_The task_
Exactness is required. Restate every entry as written.

_Information supplied_
....

Riboflavin/FAD biosynthesis in Synechococcus elongatus PCC 7942 FACHB-805

Genome GCF_000012525.1 (Cyanobacteriota); 8 of 12 orthologous groups present.

- ribA, GTP cyclohydrolase II (COG0807; EC 3.5.4.25): SYNPCC7942_RS07325 (WP_011378031.1, 561 aa)
- ArfB, 2-amino-5-formylamino-6-ribosylaminopyrimidin-4-one 5'-monophosphate deformylase (COG1402; EC 3.5.1.102): SYNPCC7942_RS03405 (WP_011243175.1, 248 aa), SYNPCC7942_RS08130 (WP_011378103.1, 271 aa)
- RibD1, Diaminohydroxyphosphoribosylaminopyrimidine deaminase (COG0117; EC 3.5.4.26): SYNPCC7942_RS01030 (WP_011377491.1, 368 aa)
- RibD2, 5-amino-6-(5-phosphoribosylamino)uracil reductase (COG1985; EC 1.1.1.193): SYNPCC7942_RS01030 (WP_011377491.1, 368 aa), SYNPCC7942_RS06075 (WP_011377905.1, 232 aa)
- RibB, 3,4-dihydroxy-2-butanone 4-phosphate synthase (COG0108; EC 4.1.99.12): SYNPCC7942_RS07325 (WP_011378031.1, 561 aa)
- RibE, 6,7-dimethyl-8-ribityllumazine synthase (COG0054; EC 2.5.1.78): SYNPCC7942_RS11395 (WP_011244164.1, 181 aa)
- RibC, Riboflavin synthase (COG0307; EC 2.5.1.9): SYNPCC7942_RS08285 (WP_011378116.1, 219 aa)
- RibF1, FAD synthase (COG0196; EC 2.7.7.2): SYNPCC7942_RS02505 (WP_011243340.1, 315 aa)
Not found in this genome: gch3 (COG2429), RibCA (COG1731), RifK (COG1339), RibL (COG0615)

....

_Output for this task_
Riboflavin/FAD biosynthesis in Synechococcus elongatus PCC 7942 FACHB-805

Genome GCF_000012525.1 (Cyanobacteriota); 8 of 12 orthologous groups present.

- ribA, GTP cyclohydrolase II (COG0807; EC 3.5.4.25): SYNPCC7942_RS07325 (WP_011378031.1, 561 aa)
- ArfB, 2-amino-5-formylamino-6-ribosylaminopyrimidin-4-one 5'-monophosphate deformylase (COG1402; EC 3.5.1.102): SYNPCC7942_RS03405 (WP_011243175.1, 248 aa), SYNPCC7942_RS08130 (WP_011378103.1, 271 aa)
- RibD1, Diaminohydroxyphosphoribosylaminopyrimidine deaminase (COG0117; EC 3.5.4.26): SYNPCC7942_RS01030 (WP_011377491.1, 368 aa)
- RibD2, 5-amino-6-(5-phosphoribosylamino)uracil reductase (COG1985; EC 1.1.1.193): SYNPCC7942_RS01030 (WP_011377491.1, 368 aa), SYNPCC7942_RS06075 (WP_011377905.1, 232 aa)
- RibB, 3,4-dihydroxy-2-butanone 4-phosphate synthase (COG0108; EC 4.1.99.12): SYNPCC7942_RS07325 (WP_011378031.1, 561 aa)
- RibE, 6,7-dimethyl-8-ribityllumazine synthase (COG0054; EC 2.5.1.78): SYNPCC7942_RS11395 (WP_011244164.1, 181 aa)
- RibC, Riboflavin synthase (COG0307; EC 2.5.1.9): SYNPCC7942_RS08285 (WP_011378116.1, 219 aa)
- RibF1, FAD synthase (COG0196; EC 2.7.7.2): SYNPCC7942_RS02505 (WP_011243340.1, 315 aa)
Not found in this genome: gch3 (COG2429), RibCA (COG1731), RifK (COG1339), RibL (COG0615)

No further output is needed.